Excerpts from a dataset
# # #

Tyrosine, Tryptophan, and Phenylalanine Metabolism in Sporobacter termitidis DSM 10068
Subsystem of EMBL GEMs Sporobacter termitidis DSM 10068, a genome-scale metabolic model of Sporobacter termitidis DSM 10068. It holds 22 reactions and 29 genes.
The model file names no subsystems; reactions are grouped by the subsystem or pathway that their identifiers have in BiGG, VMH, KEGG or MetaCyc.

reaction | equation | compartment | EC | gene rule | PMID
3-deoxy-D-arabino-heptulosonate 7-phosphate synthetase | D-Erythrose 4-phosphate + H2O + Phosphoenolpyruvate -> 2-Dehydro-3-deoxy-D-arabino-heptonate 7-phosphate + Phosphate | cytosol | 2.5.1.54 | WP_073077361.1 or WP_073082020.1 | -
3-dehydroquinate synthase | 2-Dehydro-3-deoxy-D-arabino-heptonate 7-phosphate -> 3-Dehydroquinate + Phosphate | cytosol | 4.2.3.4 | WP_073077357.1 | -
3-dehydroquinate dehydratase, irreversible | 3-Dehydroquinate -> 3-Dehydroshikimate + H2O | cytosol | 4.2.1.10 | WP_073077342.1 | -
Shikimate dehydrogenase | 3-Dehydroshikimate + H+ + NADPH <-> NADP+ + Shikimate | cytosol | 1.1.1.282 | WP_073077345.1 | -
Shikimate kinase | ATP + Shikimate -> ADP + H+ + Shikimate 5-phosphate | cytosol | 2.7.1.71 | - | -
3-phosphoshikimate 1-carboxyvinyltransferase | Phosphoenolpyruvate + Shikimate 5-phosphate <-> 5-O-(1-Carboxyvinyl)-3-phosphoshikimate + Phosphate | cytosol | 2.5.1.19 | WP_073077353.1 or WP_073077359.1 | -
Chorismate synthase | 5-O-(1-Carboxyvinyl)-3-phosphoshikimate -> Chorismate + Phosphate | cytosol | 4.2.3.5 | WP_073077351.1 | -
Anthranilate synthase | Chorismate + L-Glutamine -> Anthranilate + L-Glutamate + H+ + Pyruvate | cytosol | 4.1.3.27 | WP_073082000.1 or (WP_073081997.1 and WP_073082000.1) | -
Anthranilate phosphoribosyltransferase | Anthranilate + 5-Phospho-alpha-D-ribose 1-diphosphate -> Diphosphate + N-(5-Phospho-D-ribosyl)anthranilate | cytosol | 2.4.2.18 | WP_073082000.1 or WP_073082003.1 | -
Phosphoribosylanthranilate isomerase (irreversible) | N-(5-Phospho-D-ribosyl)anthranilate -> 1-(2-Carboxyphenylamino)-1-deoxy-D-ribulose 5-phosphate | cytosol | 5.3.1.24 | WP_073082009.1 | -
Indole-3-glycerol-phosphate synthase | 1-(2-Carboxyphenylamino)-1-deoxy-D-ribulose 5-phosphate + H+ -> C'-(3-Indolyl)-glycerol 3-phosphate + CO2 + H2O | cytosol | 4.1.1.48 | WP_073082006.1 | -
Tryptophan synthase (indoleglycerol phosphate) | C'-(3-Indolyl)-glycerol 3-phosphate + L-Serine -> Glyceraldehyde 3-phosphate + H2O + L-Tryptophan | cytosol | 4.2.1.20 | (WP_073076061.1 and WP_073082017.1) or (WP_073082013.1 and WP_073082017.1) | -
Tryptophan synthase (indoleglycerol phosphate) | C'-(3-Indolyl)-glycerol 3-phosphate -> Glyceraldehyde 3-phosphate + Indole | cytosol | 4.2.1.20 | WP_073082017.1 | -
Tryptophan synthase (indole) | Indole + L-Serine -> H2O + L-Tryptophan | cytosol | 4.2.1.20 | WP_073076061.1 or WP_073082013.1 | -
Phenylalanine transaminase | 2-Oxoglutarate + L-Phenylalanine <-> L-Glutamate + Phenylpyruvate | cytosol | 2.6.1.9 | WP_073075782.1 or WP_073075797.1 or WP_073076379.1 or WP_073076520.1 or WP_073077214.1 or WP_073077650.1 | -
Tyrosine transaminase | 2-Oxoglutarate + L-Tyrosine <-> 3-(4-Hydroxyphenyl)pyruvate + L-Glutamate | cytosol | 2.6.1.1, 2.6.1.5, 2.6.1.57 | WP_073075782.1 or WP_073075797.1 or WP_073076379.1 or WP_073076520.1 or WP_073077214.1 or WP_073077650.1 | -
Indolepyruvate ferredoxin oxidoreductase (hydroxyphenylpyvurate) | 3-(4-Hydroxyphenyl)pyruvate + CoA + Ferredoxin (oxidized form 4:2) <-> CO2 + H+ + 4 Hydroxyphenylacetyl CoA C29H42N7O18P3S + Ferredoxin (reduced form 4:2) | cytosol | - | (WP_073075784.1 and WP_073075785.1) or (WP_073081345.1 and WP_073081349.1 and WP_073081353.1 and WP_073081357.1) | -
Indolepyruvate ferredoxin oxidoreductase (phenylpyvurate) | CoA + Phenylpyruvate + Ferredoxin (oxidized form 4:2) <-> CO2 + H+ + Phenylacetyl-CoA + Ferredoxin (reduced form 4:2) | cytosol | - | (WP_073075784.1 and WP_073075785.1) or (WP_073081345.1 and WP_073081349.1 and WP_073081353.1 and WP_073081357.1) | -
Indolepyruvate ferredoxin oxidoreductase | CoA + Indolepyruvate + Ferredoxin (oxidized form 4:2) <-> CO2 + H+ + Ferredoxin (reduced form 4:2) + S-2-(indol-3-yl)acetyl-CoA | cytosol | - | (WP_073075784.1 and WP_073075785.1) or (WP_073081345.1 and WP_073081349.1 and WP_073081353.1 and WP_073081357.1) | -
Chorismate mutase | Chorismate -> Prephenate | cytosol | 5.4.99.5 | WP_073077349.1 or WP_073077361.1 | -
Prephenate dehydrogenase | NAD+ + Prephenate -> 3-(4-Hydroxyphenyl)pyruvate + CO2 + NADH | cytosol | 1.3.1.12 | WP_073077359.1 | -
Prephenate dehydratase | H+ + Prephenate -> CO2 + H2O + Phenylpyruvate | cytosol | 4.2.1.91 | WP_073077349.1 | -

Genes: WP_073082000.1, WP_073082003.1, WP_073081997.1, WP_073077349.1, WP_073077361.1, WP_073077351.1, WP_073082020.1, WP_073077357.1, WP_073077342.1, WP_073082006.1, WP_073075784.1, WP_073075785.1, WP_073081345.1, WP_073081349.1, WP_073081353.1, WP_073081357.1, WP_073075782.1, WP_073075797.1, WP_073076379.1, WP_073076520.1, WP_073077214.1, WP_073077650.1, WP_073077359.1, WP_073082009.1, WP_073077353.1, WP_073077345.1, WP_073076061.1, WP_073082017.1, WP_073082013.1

# # #

• **Problem to work on**:
Each record above, in full: retype it verbatim.

• **Answer for the task**:
Tyrosine, Tryptophan, and Phenylalanine Metabolism in Sporobacter termitidis DSM 10068
Subsystem of EMBL GEMs Sporobacter termitidis DSM 10068, a genome-scale metabolic model of Sporobacter termitidis DSM 10068. It holds 22 reactions and 29 genes.
The model file names no subsystems; reactions are grouped by the subsystem or pathway that their identifiers have in BiGG, VMH, KEGG or MetaCyc.

reaction | equation | compartment | EC | gene rule | PMID
3-deoxy-D-arabino-heptulosonate 7-phosphate synthetase | D-Erythrose 4-phosphate + H2O + Phosphoenolpyruvate -> 2-Dehydro-3-deoxy-D-arabino-heptonate 7-phosphate + Phosphate | cytosol | 2.5.1.54 | WP_073077361.1 or WP_073082020.1 | -
3-dehydroquinate synthase | 2-Dehydro-3-deoxy-D-arabino-heptonate 7-phosphate -> 3-Dehydroquinate + Phosphate | cytosol | 4.2.3.4 | WP_073077357.1 | -
3-dehydroquinate dehydratase, irreversible | 3-Dehydroquinate -> 3-Dehydroshikimate + H2O | cytosol | 4.2.1.10 | WP_073077342.1 | -
Shikimate dehydrogenase | 3-Dehydroshikimate + H+ + NADPH <-> NADP+ + Shikimate | cytosol | 1.1.1.282 | WP_073077345.1 | -
Shikimate kinase | ATP + Shikimate -> ADP + H+ + Shikimate 5-phosphate | cytosol | 2.7.1.71 | - | -
3-phosphoshikimate 1-carboxyvinyltransferase | Phosphoenolpyruvate + Shikimate 5-phosphate <-> 5-O-(1-Carboxyvinyl)-3-phosphoshikimate + Phosphate | cytosol | 2.5.1.19 | WP_073077353.1 or WP_073077359.1 | -
Chorismate synthase | 5-O-(1-Carboxyvinyl)-3-phosphoshikimate -> Chorismate + Phosphate | cytosol | 4.2.3.5 | WP_073077351.1 | -
Anthranilate synthase | Chorismate + L-Glutamine -> Anthranilate + L-Glutamate + H+ + Pyruvate | cytosol | 4.1.3.27 | WP_073082000.1 or (WP_073081997.1 and WP_073082000.1) | -
Anthranilate phosphoribosyltransferase | Anthranilate + 5-Phospho-alpha-D-ribose 1-diphosphate -> Diphosphate + N-(5-Phospho-D-ribosyl)anthranilate | cytosol | 2.4.2.18 | WP_073082000.1 or WP_073082003.1 | -
Phosphoribosylanthranilate isomerase (irreversible) | N-(5-Phospho-D-ribosyl)anthranilate -> 1-(2-Carboxyphenylamino)-1-deoxy-D-ribulose 5-phosphate | cytosol | 5.3.1.24 | WP_073082009.1 | -
Indole-3-glycerol-phosphate synthase | 1-(2-Carboxyphenylamino)-1-deoxy-D-ribulose 5-phosphate + H+ -> C'-(3-Indolyl)-glycerol 3-phosphate + CO2 + H2O | cytosol | 4.1.1.48 | WP_073082006.1 | -
Tryptophan synthase (indoleglycerol phosphate) | C'-(3-Indolyl)-glycerol 3-phosphate + L-Serine -> Glyceraldehyde 3-phosphate + H2O + L-Tryptophan | cytosol | 4.2.1.20 | (WP_073076061.1 and WP_073082017.1) or (WP_073082013.1 and WP_073082017.1) | -
Tryptophan synthase (indoleglycerol phosphate) | C'-(3-Indolyl)-glycerol 3-phosphate -> Glyceraldehyde 3-phosphate + Indole | cytosol | 4.2.1.20 | WP_073082017.1 | -
Tryptophan synthase (indole) | Indole + L-Serine -> H2O + L-Tryptophan | cytosol | 4.2.1.20 | WP_073076061.1 or WP_073082013.1 | -
Phenylalanine transaminase | 2-Oxoglutarate + L-Phenylalanine <-> L-Glutamate + Phenylpyruvate | cytosol | 2.6.1.9 | WP_073075782.1 or WP_073075797.1 or WP_073076379.1 or WP_073076520.1 or WP_073077214.1 or WP_073077650.1 | -
Tyrosine transaminase | 2-Oxoglutarate + L-Tyrosine <-> 3-(4-Hydroxyphenyl)pyruvate + L-Glutamate | cytosol | 2.6.1.1, 2.6.1.5, 2.6.1.57 | WP_073075782.1 or WP_073075797.1 or WP_073076379.1 or WP_073076520.1 or WP_073077214.1 or WP_073077650.1 | -
Indolepyruvate ferredoxin oxidoreductase (hydroxyphenylpyvurate) | 3-(4-Hydroxyphenyl)pyruvate + CoA + Ferredoxin (oxidized form 4:2) <-> CO2 + H+ + 4 Hydroxyphenylacetyl CoA C29H42N7O18P3S + Ferredoxin (reduced form 4:2) | cytosol | - | (WP_073075784.1 and WP_073075785.1) or (WP_073081345.1 and WP_073081349.1 and WP_073081353.1 and WP_073081357.1) | -
Indolepyruvate ferredoxin oxidoreductase (phenylpyvurate) | CoA + Phenylpyruvate + Ferredoxin (oxidized form 4:2) <-> CO2 + H+ + Phenylacetyl-CoA + Ferredoxin (reduced form 4:2) | cytosol | - | (WP_073075784.1 and WP_073075785.1) or (WP_073081345.1 and WP_073081349.1 and WP_073081353.1 and WP_073081357.1) | -
Indolepyruvate ferredoxin oxidoreductase | CoA + Indolepyruvate + Ferredoxin (oxidized form 4:2) <-> CO2 + H+ + Ferredoxin (reduced form 4:2) + S-2-(indol-3-yl)acetyl-CoA | cytosol | - | (WP_073075784.1 and WP_073075785.1) or (WP_073081345.1 and WP_073081349.1 and WP_073081353.1 and WP_073081357.1) | -
Chorismate mutase | Chorismate -> Prephenate | cytosol | 5.4.99.5 | WP_073077349.1 or WP_073077361.1 | -
Prephenate dehydrogenase | NAD+ + Prephenate -> 3-(4-Hydroxyphenyl)pyruvate + CO2 + NADH | cytosol | 1.3.1.12 | WP_073077359.1 | -
Prephenate dehydratase | H+ + Prephenate -> CO2 + H2O + Phenylpyruvate | cytosol | 4.2.1.91 | WP_073077349.1 | -

Genes: WP_073082000.1, WP_073082003.1, WP_073081997.1, WP_073077349.1, WP_073077361.1, WP_073077351.1, WP_073082020.1, WP_073077357.1, WP_073077342.1, WP_073082006.1, WP_073075784.1, WP_073075785.1, WP_073081345.1, WP_073081349.1, WP_073081353.1, WP_073081357.1, WP_073075782.1, WP_073075797.1, WP_073076379.1, WP_073076520.1, WP_073077214.1, WP_073077650.1, WP_073077359.1, WP_073082009.1, WP_073077353.1, WP_073077345.1, WP_073076061.1, WP_073082017.1, WP_073082013.1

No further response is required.